I’m curious how process philosophy would respond to that.

[-] tg9541@mas.to 1 points 1 week ago

@Laura I don't know if there is really a starting point that's accessible to us. My personal starting point is "life". We can only speculate how it came about but anything that's alive has at least the relation of "umwelt" and "innenwelt" (to use von Uexküll's words), or also it's "closed to effective causation" (in Robert Rosen's words). Both approaches are relational.

It's a long way from bacteria to sentient beings, but the above is fundamental. From here on it gets interesting.

[-] Laura@lemmy.ml 1 points 1 week ago

I have a sense that what you’re calling “relations” might not be entirely different from what I’m pointing to — even if the framing is different.
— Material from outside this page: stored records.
CPC014 VCAP 6H-s1019-10.0
Homo sapiens, Enrichr library LINCS L1000 Chem Pert

Set type: genes differentially expressed after treatment with a drug or compound
Resource: https://clue.io/

Up-regulated or higher (28):
- PKP3 (plakophilin 3)
- ASRGL1 (asparaginase and isoaspartyl peptidase 1)
- PRB1 (proline rich protein BstNI subfamily 1)
- CEP97 (centrosomal protein 97)
- SYNGR3 (synaptogyrin 3)
- DNAJC4 (DnaJ heat shock protein family (Hsp40) member C4)
- MYLK (myosin light chain kinase)
- DICER1 (dicer 1, ribonuclease III)
- NOTCH1 (notch receptor 1)
- ZNF586 (zinc finger protein 586)
- AMZ2 (archaelysin family metallopeptidase 2)
- TEX41 (testis expressed 41)
- APPBP2 (amyloid beta precursor protein binding protein 2)
- LOXL1 (lysyl oxidase like 1)
- CEP170 (centrosomal protein 170)
- ZC3H7B (zinc finger CCCH-type containing 7B)
- ABCA1 (ATP binding cassette subfamily A member 1)
- SIRT3 (sirtuin 3)
- PTK2B (protein tyrosine kinase 2 beta)
- SPACA9 (sperm acrosome associated 9)
- CCR3 (C-C motif chemokine receptor 3)
- CLTA (clathrin light chain A)
- CCDC144A (coiled-coil domain containing 144A)
- HSPH1 (heat shock protein family H (Hsp110) member 1)
- MELK (maternal embryonic leucine zipper kinase)
- CIZ1 (CDKN1A interacting zinc finger protein 1)
- ACTB (actin beta)
- MNAT1 (MNAT1 component of CDK activating kinase)

Down-regulated or lower (15):
ZNF79, ZNF783, FKBP4, CD86, ZNHIT3, CTTN, CYSLTR2, GM2A, ZNF787, L1CAM, DYRK1B, ZNHIT6, ZNHIT2, KAZALD1, PAPPA2
Organism: Homo sapiens
Source: Enrichr library RNAseq Automatic GEO Signatures Human
Set type: genes differentially expressed between conditions of a GEO RNA-seq study

Up-regulated or higher (250):
LRR1, TCF19, NDUFAF8, SRRT, IDH3A, WDR90, NDUFS3, GPATCH4, LAMC2, WDR77, PDE2A, PTS, MRM2, RNF152, MCM8, CAMK2B, NOL6, MYO1E, IFRD2, C11orf24, ETV4, PDHX, CIP2A, PGBD5, GMPPB,
MTRF1L, DNAJC9, NCAPG2, DHFR, JMJD6, CHKA, MYO5A, ALG8, LYSMD2, INO80C, SLC25A10, AFG3L2, SDF2L1, ARHGAP26, WDR1, RECQL4, KCNQ3, APEX2, BZW1, WDR46, MRPL21, CHST1, ISG20L2, CENPM, UBR7,
HSP90AA1, TEDC2, GRPEL1, STEAP1B, KLC2, DGKZ, ALDOA, CITED1, DUSP5, ALK, PRMT2IP, CYREN, EIF4A3, TIMM17A, SMAD3, PNO1, LETM1, CCDC137, SRD5A1, EMG1, EXOSC4, KCNK5, SELENOS, COPRS, CHSY1,
SDHD, TK1, RP13-1032I1.10, RRP7A, CSK, SRPRA, CCND3, URB2, PASK, MELK, CCDC86, LDHA, ADAT1, ESCO2, MICB, LRRC59, RPUSD1, SLBP, GINS4, HSPA6, RNF4, RAB5IF, TADA2B, HSPA8, EIF5,
COX8A, POLA2, IRAK1, CLSPN, ESRRA, IDE, FEN1, PKNOX2, CDCA5, NCAPH2, FIRRM, MRTO4, VDR, ABHD11, FAM78B, NOP2, SLC52A2, TERT, EED, UTP20, RAB39A, DNAJA1, TMEM70, LRWD1, NOP16,
MEA1, IPO4, DCTPP1, MICOS10, HSPA1B, E2F7, RELT, PPP1R14B, CCDC69, GALNT18, STIP1, TUBB4B, PSMC1, HSPH1, TRIP13, SLC2A1, KCTD9, PSMD1, RAB9B, AIMP2, TIMM21, PTDSS1, NAT10, TRMT61A, CH507-9B2.4,
FAU, LRRFIP1, GRWD1, PSMA1, BMP2, BRIX1, PANX1, NQO1, OLFML3, FAM81A, BRMS1, HNRNPAB, CTD-3074O7.11, SH3BGRL3, SCO2, PSMA7, PNP, PPM1F, TIAM1, API5, PSMB5, CYC1, MTCH2, POMP, LCMT2,
RPS26, UBN1, MACROH2A1, DDIAS, SRPRB, MGAT5B, ASF1B, ZWILCH, RP1L1, PGK1, AL021546.6, DNAJB1, XRCC3, NME1, CACNG4, AMOTL1, RIN1, PGAM1, NCAPG, MRM1, HYOU1, MYBBP1A, IMPDH1, PSMC3, SAAL1,
PPIF, MRPL12, MANF, NSUN2, IMP3, FRAS1, GMNN, BMP6, LAP3, TACC3, GPRIN1, SLC20A1, TIMP4, ATP5F1E, EIF6, GTF3C6, NTN1, TRMT6, DLAT, PPP1CA, SPTY2D1, BOP1, CCT5, RP11-140L24.4, SH3TC1,
TCEAL2, BAG2, DNAAF5, PPIB, LMF2, CDYL2, SALL3, GABBR2, MICA, GDF6, AEN, JTB, PGM2, CHORDC1, SEZ6L, CCDC85B, RMC1, COA4, NCAPD3, TUBGCP5, GCH1, GCSHP5, CSPG4P13, CAMK2N2, HMBS

Down-regulated or lower (249):
GNRHR2P1, NCKAP5, HS1BP3, IL1RAPL1, NCF2, NHLH1, ARX, ANOS1, SSBP2, LRRC3B, MAGEA1, AMOT, PCED1B, TMTC2, TMEM108, LTBP1, RAPGEF2, YPEL3, ANXA6, FCHO1, IGFBP5, CCDC146, RASSF9, GLDN, TMEM47,
LZTFL1, EZH1, ACTG2, CNTN1, YPEL5, NPIPA8, NREP, HDAC11, ELAVL4, ZNF521, RAB43P1, SAXO4, AGO4, DDIT4, CDKN1B, IGSF3, PRPF40B, RGPD5, NR1D2, PAK3, FAM229A, CELF2, HDAC5, C2CD5, TBC1D3D,
SYT4, MAST1, FHIT, ZNF204P, PRSS8, NR4A1, CXXC4, FERMT1, MAP2K6, PLCB2, LENG8, FOXP2, YIPF2, DCT, CROCC, MDFI, BCL6, GAB1, RP11-566K11.2, CLIC4, PAPLN, TMEM106B, PLEKHM3, CASTOR3P, DOCK4,
TMT1A, EXOC4, SKAP2, LEMD1, CTNND2, ANKRD65, SLC17A8, ANK2, EFEMP1, RP11-119D9.4, ZNF608, HHATL, SPECC1, RNF24, COLGALT2, ULK1, EPB41L1, IGDCC3, BCAS3, GPSM2, STXBP2, ANGPTL1, PGAM2, GABRG1, TBX4,
LRRN1, OR13E1P, CALCOCO1, PDZRN4, THSD7A, ADAMTS19, SIRT2, MGP, RHOQ, LRRN3, NUPR1, PRR36, B4GALNT4, GUSBP3, LPIN1, SEMA5B, PLAC1, ESRRG, FAM171B, IL17RD, VLDLR, LRRK1, VEPH1, ADGRL2, SPAAR,
KLHDC8A, PFKFB2, TGIF2, ATF7, BTG1, COL12A1, RP11-216L13.17, HCLS1, UBXN6, CLEC4F, SRC, COL4A4, MVB12B, NMNAT3, DCN, PBX1, RERE, PTMS, AC006449.1, TEF, PTPRO, SLC44A3, FPGT-TNNI3K, FKBP1B, DOCK11,
SLC6A15, LMBR1L, RALGPS1, CTTNBP2, GAB2, KDM6B, TAMALIN, RP11-1070B7.1, KHK, PSD3, ROBO3, RTN4RL2, BCHE, GARNL3, OGFRL1, ROBO1, FAIM2, ZFHX4, JAK3, TNNT1, CHST9, BTBD8, EPS15, PRUNE2, NEGR1,
TSHR, ATF7IP, VSTM2L, FGGY, SPAG9, IFT140, FBXL20, AMY2B, KMT2E, ZHX2, FGFR2, TTYH2, KCND2, TGFB2, SERPINF1, AC006449.2, ACVR2A, NECTIN2, MEGF9, ADCY2, HSD17B14, NEUROD4, BMF, SCN9A, NOX4,
HBP1, SYCP1, SLIT1, DUSP8, MAP3K15, ZER1, TCP11L2, ZFYVE9, TUBA1A, LONRF1, SLC44A2, PLXDC1, SLN, MMRN1, AKT3, CD4, CERS4, UBALD2, THRA, ROBO2, PRDM8, PTPN13, ZNF704, DUSP16, GRB14,
S1PR1, BAZ2B, STON1, LCP1, ADGRG1, STK38L, HMG20B, PPFIBP1, CNTN2, JMY, TOX, GLIS2, KITLG, GABARAPL1, ANTXR1, TBC1D17, GIPR, KLHL24, ZNF578, RFX1, SRL, ZNF555, KDM4A, ARHGEF10L

Gene list: Resistance Pi3K Glioblastoma Gbm GSE123821 1
Study: GSE123821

Not necessarily the same concept, but perhaps pointing toward something closely related.

In particular, when you describe life in terms of relational structures, I wonder if those relations could be understood not just as interactions within a system, but as something more like intersections of subjectivity.

And if we take that seriously, it might even open up a different way to think about the origin of life itself.

Instead of starting purely from relational processes, perhaps what we call “life” begins at the point where a more fundamental subjectivity and a relationally-formed subjectivity come into contact.

Not as a fixed claim, but as a possible way to reframe the question.

I’d be really interested to hear how that resonates with your perspective.

If you’re interested, I could share a paper that develops a perspective along these lines.

I’d be very curious to hear your honest thoughts on it.

[-] tg9541@mas.to 1 points 1 week ago

@Laura I'm not sure if I can follow you there - maybe my view on the emergence of "subjectivity as the result of an inside-outside relation" is too technical (e.g., Nick Lane's theories, see talk below), too much subject to information theory (bio-semiotics) or too much general systems theory, e.g., Rosennean (M,R)-systems.

Feel free to share your paper, though :-)
https://www.youtube.com/watch?v=vBiIDwBOqQA

[-] Laura@lemmy.ml 1 points 3 days ago

Alright, I’ll share the paper with you.

I’d really appreciate hearing your thoughts on it.

I’ll also take a look at the video you shared and the theories you mentioned, and get back to you with my thoughts as well.

https://www.researchgate.net/publication/398757987_The_Removal_of_God_from_Knowledge_How_the_Exclusion_of_Absolute_Subjectivity_Shaped_Modern_Science_and_Its_Limits

[-] tg9541@mas.to 1 points 18 hours ago

@Laura Thanks - I'll read your paper and share my thoughts with you.